# Carbapenem biosynthesis - Acetobacterium malicum subsp. dehalogenans
KEGG pathway amaj00332
Organism: Acetobacterium malicum subsp. dehalogenans (Prokaryotes > Bacteria > Clostridia > Acetobacterium)
Only part of this genome's gene assignments is listed here.
Class: Metabolism > Biosynthesis of other secondary metabolites

Carbapenems are broad-spectrum beta-lactam antibiotics, which are often considered as the antibiotics of last resort. A naturally occurring carbapenem, thienamycin, was first discovered in Streptomyces cattleya. This diagram shows how a simple carbapenem, carbapenem-3-carboxylate, is synthesized from malonyl-CoA and pyrroline-5-carboxylate. For structurally complex carbapenems, such as thienamycin, olivanic acid, epi-thienamycin and carbapenems of the OA-6129 group, uncertainty remains about the mechanism and timing for the inversion of the C-5 carbapenam bridgehead, the desaturation of the C-2/C-3 bond and the attachment of the C-2 and C-6 side chains.

Reactions:
  L-Glutamate => L-Glutamyl 5-phosphate. ATP + L-Glutamate <=> ADP + L-Glutamyl 5-phosphate (R00239, EC 2.7.2.11). Catalysed by glutamate 5-kinase: proB (ACIUZZ_09435).
# Phenylalanine, tyrosine and tryptophan biosynthesis - Phenylobacterium sp. NIBR 498073
KEGG pathway phey00400
Organism: Phenylobacterium sp. NIBR 498073 (Prokaryotes > Bacteria > Alphaproteobacteria > Phenylobacterium)
Only part of this genome's gene assignments is listed here.
Class: Metabolism > Amino acid metabolism

Shikimate pathway, phosphoenolpyruvate + erythrose-4P => chorismate (module M00022, complete in this genome):
(1) Phosphoenolpyruvate + D-Erythrose 4-phosphate => 2-Dehydro-3-deoxy-D-arabino-heptonate 7-phosphate. Reaction R01826. No gene of this genome is placed on this step.
(2) 2-Dehydro-3-deoxy-D-arabino-heptonate 7-phosphate => 3-Dehydroquinate. 2-Dehydro-3-deoxy-D-arabino-heptonate 7-phosphate <=> 3-Dehydroquinate + Orthophosphate (R03083, EC 4.2.3.4). Catalysed by 3-dehydroquinate synthase: aroB (O4N75_17950).
(3) 3-Dehydroquinate <=> 3-Dehydroshikimate. Reaction R03084. No gene of this genome is placed on this step.
(4) 3-Dehydroshikimate <=> Shikimate. Shikimate + NADP+ <=> 3-Dehydroshikimate + NADPH + H+ (R02413, EC 1.1.1.25). Catalysed by shikimate dehydrogenase: aroE (O4N75_00440).
(5) Shikimate => Shikimate 3-phosphate. Reaction R02412. No gene of this genome is placed on this step.
(6) Shikimate 3-phosphate <=> 5-O-(1-Carboxyvinyl)-3-phosphoshikimate. Phosphoenolpyruvate + Shikimate 3-phosphate <=> Orthophosphate + 5-O-(1-Carboxyvinyl)-3-phosphoshikimate (R03460, EC 2.5.1.19). Catalysed by 3-phosphoshikimate 1-carboxyvinyltransferase: aroA (O4N75_02230).
(7) 5-O-(1-Carboxyvinyl)-3-phosphoshikimate => Chorismate. 5-O-(1-Carboxyvinyl)-3-phosphoshikimate <=> Chorismate + Orthophosphate (R01714, EC 4.2.3.5). Catalysed by chorismate synthase: aroC (O4N75_06400).

Tryptophan biosynthesis, chorismate => tryptophan (module M00023, complete in this genome):
(1) Chorismate => Anthranilate. Chorismate + Ammonia <=> Anthranilate + Pyruvate + H2O (R00985, EC 4.1.3.27). Catalysed by anthranilate synthase component I: trpE (O4N75_13010). Alternatively: Chorismate + L-Glutamine <=> Anthranilate + Pyruvate + L-Glutamate (R00986, EC 4.1.3.27). Catalysed by anthranilate synthase component I: trpE.
(2) Anthranilate <=> N-(5-Phospho-D-ribosyl)anthranilate. Reaction R01073. No gene of this genome is placed on this step.
(3) N-(5-Phospho-D-ribosyl)anthranilate <=> 1-(2-Carboxyphenylamino)-1-deoxy-D-ribulose 5-phosphate. Reaction R03509. No gene of this genome is placed on this step.
(4) 1-(2-Carboxyphenylamino)-1-deoxy-D-ribulose 5-phosphate <=> Indoleglycerol phosphate. 1-(2-Carboxyphenylamino)-1-deoxy-D-ribulose 5-phosphate <=> Indoleglycerol phosphate + CO2 + H2O (R03508, EC 4.1.1.48). Catalysed by indole-3-glycerol phosphate synthase: trpC (O4N75_13030).
(5) Indoleglycerol phosphate <=> L-Tryptophan. L-Serine + Indoleglycerol phosphate <=> L-Tryptophan + D-Glyceraldehyde 3-phosphate + H2O (R02722, EC 4.2.1.20). Catalysed by tryptophan synthase alpha chain: trpA (O4N75_02275).

Further reactions:
  Phenylpyruvate <=> L-Phenylalanine. L-Phenylalanine + 2-Oxoglutarate <=> Phenylpyruvate + L-Glutamate (R00694, EC 2.6.1.9). Catalysed by histidinol-phosphate aminotransferase: hisC (O4N75_01905), hisC (O4N75_18460).
  3-(4-Hydroxyphenyl)pyruvate <=> L-Tyrosine. L-Tyrosine + 2-Oxoglutarate <=> 3-(4-Hydroxyphenyl)pyruvate + L-Glutamate (R00734, EC 2.6.1.9). Catalysed by histidinol-phosphate aminotransferase: hisC.
  Indoleglycerol phosphate <=> Indole. Indoleglycerol phosphate <=> Indole + D-Glyceraldehyde 3-phosphate (R02340, EC 4.2.1.20). Catalysed by tryptophan synthase alpha chain: trpA.
  Indole => L-Tryptophan. L-Serine + Indole <=> L-Tryptophan + H2O (R00674, EC 4.2.1.20). Catalysed by tryptophan synthase alpha chain: trpA.
  L-Phenylalanine => L-Tyrosine. Tetrahydrobiopterin + L-Phenylalanine + Oxygen <=> Dihydrobiopterin + L-Tyrosine + H2O (R01795, EC 1.14.16.1). Catalysed by phenylalanine-4-hydroxylase: phhA (O4N75_11345).

Modules complete in this genome:
  Shikimate pathway, phosphoenolpyruvate + erythrose-4P => chorismate (M00022)
  Tryptophan biosynthesis, chorismate => tryptophan (M00023)
Organism: Jaminaea rosea. Proteins placed by automatic annotation (unreviewed entries).

Sub-pathway: (S)-dihydroorotate from bicarbonate
Step 2 of 3: aspartate carbamoyltransferase (EC 2.1.3.2); carbamoyl-phosphate synthase (glutamine-hydrolyzing) (EC 6.3.5.5); dihydroorotase (EC 3.5.2.3); carbamoyl-phosphate synthase (ammonia) (EC 6.3.4.16); glutaminase (EC 3.5.1.2). Genes: BDZ90DRAFT_236344 (A0A316V6C3)
  carbamoyl phosphate + L-aspartate = N-carbamoyl-L-aspartate + phosphate + H(+) [RHEA:20013]
  hydrogencarbonate + L-glutamine + 2 ATP + H2O = carbamoyl phosphate + L-glutamate + 2 ADP + phosphate + 2 H(+) [RHEA:18633]
  (S)-dihydroorotate + H2O = N-carbamoyl-L-aspartate + H(+) [RHEA:24296]
  hydrogencarbonate + NH4(+) + 2 ATP = carbamoyl phosphate + 2 ADP + phosphate + 2 H(+) [RHEA:18029]
  L-glutamine + H2O = L-glutamate + NH4(+) [RHEA:15889]

Sub-pathway: orotate from (S)-dihydroorotate (quinone route)
Step 1 of 1: dihydroorotate dehydrogenase (quinone) (EC 1.3.5.2). Genes: BDZ90DRAFT_247821 (A0A316UY60)
  (S)-dihydroorotate + a quinone = orotate + a quinol [RHEA:30187]

Sub-pathway: UMP from orotate
Step 2 of 2: orotidine-5'-phosphate decarboxylase (EC 4.1.1.23). Genes: NTH1 (BDZ90DRAFT_249814, A0A316UZY3)
  orotidine 5'-phosphate + H(+) = UMP + CO2 [RHEA:11596]

Not placed at a step:
Other members. Genes: BDZ90DRAFT_258832 (A0A316UWP6), BDZ90DRAFT_217220 (A0A316UWU6)

Pathway: UMP biosynthesis via de novo pathway (pyrimidine metabolism) in Jaminaea rosea.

[Exercise brief] Using the records above, write out exactly the lines between the one holding "Indole => L-Tryptophan." and the one holding "Sub-pathway: orotate from", inclusive; leave everything else out.

[Exercise result]
  Indole => L-Tryptophan. L-Serine + Indole <=> L-Tryptophan + H2O (R00674, EC 4.2.1.20). Catalysed by tryptophan synthase alpha chain: trpA.
  L-Phenylalanine => L-Tyrosine. Tetrahydrobiopterin + L-Phenylalanine + Oxygen <=> Dihydrobiopterin + L-Tyrosine + H2O (R01795, EC 1.14.16.1). Catalysed by phenylalanine-4-hydroxylase: phhA (O4N75_11345).

Modules complete in this genome:
  Shikimate pathway, phosphoenolpyruvate + erythrose-4P => chorismate (M00022)
  Tryptophan biosynthesis, chorismate => tryptophan (M00023)
Organism: Jaminaea rosea. Proteins placed by automatic annotation (unreviewed entries).

Sub-pathway: (S)-dihydroorotate from bicarbonate
Step 2 of 3: aspartate carbamoyltransferase (EC 2.1.3.2); carbamoyl-phosphate synthase (glutamine-hydrolyzing) (EC 6.3.5.5); dihydroorotase (EC 3.5.2.3); carbamoyl-phosphate synthase (ammonia) (EC 6.3.4.16); glutaminase (EC 3.5.1.2). Genes: BDZ90DRAFT_236344 (A0A316V6C3)
  carbamoyl phosphate + L-aspartate = N-carbamoyl-L-aspartate + phosphate + H(+) [RHEA:20013]
  hydrogencarbonate + L-glutamine + 2 ATP + H2O = carbamoyl phosphate + L-glutamate + 2 ADP + phosphate + 2 H(+) [RHEA:18633]
  (S)-dihydroorotate + H2O = N-carbamoyl-L-aspartate + H(+) [RHEA:24296]
  hydrogencarbonate + NH4(+) + 2 ATP = carbamoyl phosphate + 2 ADP + phosphate + 2 H(+) [RHEA:18029]
  L-glutamine + H2O = L-glutamate + NH4(+) [RHEA:15889]

Sub-pathway: orotate from (S)-dihydroorotate (quinone route)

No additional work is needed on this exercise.